From a snarling Debbie Harry to a radiant Amy Winehouse, Furmanovsky reveals the layers of her complex subjects. She explains how she conquered her shyness to tour with Pink Floyd aged 19 and why music has a ‘grounding’ quality
The first rock photograph Jill Furmanovsky ever took was of Paul McCartney, two friends and an elbow. It was 1967 – if her memory serves – and she was 13 years old, whiling away her days outside Abbey Road Studios in the hope of befriending a Beatle. Keeping track of the band’s whereabouts in a fanclub magazine she and tens of thousands others received in the post each month, Furmanovsky read that McCartney had recently moved to St John’s Wood and decided to pay him a visit. “I took the picture outside his house,” she says. “The Beatles were very generous about that sort of thing. It would say: ‘Paul’s moved house’ – they’d virtually give you the address.”

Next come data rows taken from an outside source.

111. 3-hydroxyacyl-CoA dehydrogenase (1.1.1.35|1.1.1.211), EC 2.3.1.16
   (R)-3-hydroxy-hexanoyl-CoA + NAD(1-) → 3-oxo-hexanoyl-CoA + H+ + NADH(2-)  (peroxisome)
   Genes: QBM86305.1 or QBM85731.1 or QBM88207.1

112. 3-ketoacyl-CoA thiolase (2.3.1.16)
   3-oxo-hexanoyl-CoA + coenzyme A(4-) → acetyl-CoA(4-) + butyryl-CoA(4-)  (peroxisome)
   Genes: QBM87649.1 or QBM86190.1

113. enoyl-CoA hydratase (4.2.1.17|4.2.1.74), EC 1.1.1.35, 2.3.1.16
   water + (2E)-octenoyl-CoA + 2 H+ → (R)-3-hydroxy-octanoyl-CoA  (peroxisome)
   Genes: QBM87649.1 or QBM86190.1

114. 3-hydroxyacyl-CoA dehydrogenase (1.1.1.35|1.1.1.211), EC 2.3.1.16
   (R)-3-hydroxy-octanoyl-CoA + NAD(1-) → 3-oxo-octanoyl-CoA + 3 H+ + NADH(2-)  (peroxisome)
   Genes: QBM86305.1 or QBM85731.1 or QBM88207.1

115. 3-ketoacyl-CoA thiolase (2.3.1.16)
   3-oxo-octanoyl-CoA + coenzyme A(4-) → acetyl-CoA(4-) + hexanoyl-CoA(4-)  (peroxisome)
   Genes: QBM87649.1 or QBM86190.1

116. enoyl-CoA hydratase (4.2.1.17|4.2.1.74), EC 1.1.1.35, 2.3.1.16
   (2E)-decenoyl-CoA + water → (R)-3-hydroxy-decanoyl-CoA  (mitochondrion)
   Genes: QBM87649.1 or QBM86190.1

117. 3-hydroxyacyl-CoA dehydrogenase (1.1.1.35|1.1.1.211), EC 2.3.1.16
   (R)-3-hydroxy-decanoyl-CoA + NAD(1-) → 3-oxo-decanoyl-CoA + H+ + NADH(2-)  (mitochondrion)
   Genes: QBM86305.1 or QBM85731.1 or QBM88207.1

118. enoyl-CoA hydratase (4.2.1.17|4.2.1.74), EC 1.1.1.35, 2.3.1.16
   (2E)-decenoyl-CoA + water → (R)-3-hydroxy-decanoyl-CoA  (peroxisome)
   Genes: QBM87649.1 or QBM86190.1

119. 3-hydroxyacyl-CoA dehydrogenase (1.1.1.35|1.1.1.211), EC 2.3.1.16
   (R)-3-hydroxy-decanoyl-CoA + NAD(1-) → 3-oxo-decanoyl-CoA + H+ + NADH(2-)  (peroxisome)
   Genes: QBM86305.1 or QBM85731.1 or QBM88207.1

120. 3-ketoacyl-CoA thiolase (2.3.1.16)
   3-oxo-decanoyl-CoA + coenzyme A(4-) → acetyl-CoA(4-) + octanoyl-CoA(4-)  (peroxisome)
   Genes: QBM87649.1 or QBM86190.1

121. enoyl-CoA hydratase (4.2.1.17|4.2.1.74), EC 1.1.1.35, 2.3.1.16
   (2E)-dodecenoyl-CoA + water + 2 H+ → (R)-3-hydroxy-lauroyl-CoA  (mitochondrion)
   Genes: QBM87649.1 or QBM86190.1

122. 3-hydroxyacyl-CoA dehydrogenase (1.1.1.35|1.1.1.211), EC 2.3.1.16
   (R)-3-hydroxy-lauroyl-CoA + NAD(1-) → 3-oxo-lauroyl-CoA + H+ + NADH(2-)  (mitochondrion)
   Genes: QBM86305.1 or QBM85731.1 or QBM88207.1

123. enoyl-CoA hydratase (4.2.1.17|4.2.1.74), EC 1.1.1.35, 2.3.1.16
   (2E)-dodecenoyl-CoA + water + 2 H+ → (R)-3-hydroxy-lauroyl-CoA  (peroxisome)
   Genes: QBM87649.1 or QBM86190.1

124. 3-hydroxyacyl-CoA dehydrogenase (1.1.1.35|1.1.1.211), EC 2.3.1.16
   (R)-3-hydroxy-lauroyl-CoA + NAD(1-) → 3-oxo-lauroyl-CoA + H+ + NADH(2-)  (peroxisome)
   Genes: QBM86305.1 or QBM85731.1 or QBM88207.1

125. 3-ketoacyl-CoA thiolase (2.3.1.16)
   3-oxo-lauroyl-CoA + coenzyme A(4-) → acetyl-CoA(4-) + decanoyl-CoA  (peroxisome)
   Genes: QBM87649.1 or QBM86190.1

126. enoyl-CoA hydratase (4.2.1.17|4.2.1.74), EC 1.1.1.35, 2.3.1.16
   water + (2E)-tetradecenoyl-CoA → (S)-3-hydroxytetradecanoyl-CoA  (mitochondrion)
   Genes: QBM87649.1 or QBM86190.1

127. 3-hydroxyacyl-CoA dehydrogenase (1.1.1.35|1.1.1.211), EC 2.3.1.16
   (S)-3-hydroxytetradecanoyl-CoA + NAD(1-) → 3-oxo-tetradecanoyl-CoA + H+ + NADH(2-)  (mitochondrion)
   Genes: QBM86305.1 or QBM85731.1 or QBM88207.1

128. enoyl-CoA hydratase (4.2.1.17|4.2.1.74), EC 1.1.1.35, 2.3.1.16
   water + (2E)-tetradecenoyl-CoA → (S)-3-hydroxytetradecanoyl-CoA  (peroxisome)
   Genes: QBM87649.1 or QBM86190.1

129. 3-hydroxyacyl-CoA dehydrogenase (1.1.1.35|1.1.1.211), EC 2.3.1.16
   (S)-3-hydroxytetradecanoyl-CoA + NAD(1-) → 3-oxo-tetradecanoyl-CoA + H+ + NADH(2-)  (peroxisome)
   Genes: QBM86305.1 or QBM85731.1 or QBM88207.1

130. 3-ketoacyl-CoA thiolase (2.3.1.16)
   3-oxo-tetradecanoyl-CoA + coenzyme A(4-) + 2 H+ → acetyl-CoA(4-) + dodecanoyl-CoA  (peroxisome)
   Genes: QBM87649.1 or QBM86190.1

131. enoyl-CoA hydratase (4.2.1.17|4.2.1.74), EC 1.1.1.35, 2.3.1.16
   (2E)-hexadecenoyl-CoA + water → (R)-3-hydroxy-palmitoyl-CoA  (mitochondrion)
   Genes: QBM87649.1 or QBM86190.1

132. 3-hydroxyacyl-CoA dehydrogenase (1.1.1.35|1.1.1.211), EC 2.3.1.16
   (R)-3-hydroxy-palmitoyl-CoA + NAD(1-) → 3-oxo-palmitoyl-CoA + H+ + NADH(2-)  (mitochondrion)
   Genes: QBM86305.1 or QBM85731.1 or QBM88207.1

133. enoyl-CoA hydratase (4.2.1.17|4.2.1.74), EC 1.1.1.35, 2.3.1.16
   water + (2E)-hexadecenoyl-CoA → (R)-3-hydroxy-palmitoyl-CoA  (peroxisome)
   Genes: QBM87649.1 or QBM86190.1

134. 3-hydroxyacyl-CoA dehydrogenase (1.1.1.35|1.1.1.211), EC 2.3.1.16
   (R)-3-hydroxy-palmitoyl-CoA + NAD(1-) → 3-oxo-palmitoyl-CoA + H+ + NADH(2-)  (peroxisome)
   Genes: QBM86305.1 or QBM85731.1 or QBM88207.1

135. 3-ketoacyl-CoA thiolase (2.3.1.16)
   3-oxo-palmitoyl-CoA + coenzyme A(4-) → acetyl-CoA(4-) + myristoyl-CoA(4-)  (peroxisome)
   Genes: QBM87649.1 or QBM86190.1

In the half century since that spontaneous snapshot, the photographer has spent her career married to the moshpit. From the smouldering sex appeal of a young Billy Idol (with a kitten), to the Slits, the Clash and Siouxsie Sioux on stage, Furmanovsky’s lens has captured musicians with unfiltered intensity. Seemingly impervious characters elevated to godlike status become humbled in her lens, caught in moments of quotidian intimacy: Roger Waters jokes around with a cupcake during a studio session; Bob Marley, “entirely lovely” as Furmanovsky recalls, reclines in a haze of post-performance weed smoke. “He has a very happy expression on his face, but he was having a lot of problems with the police, so I thought it best to avoid actually showing him smoking – I’ve cut off where the spliff would have been.” A retrospective of her work at Manchester’s central library, guest curated by Noel Gallagher – a frequent Furmanovsky subject – and photo historian Gail Buckland, pays homage to her this month.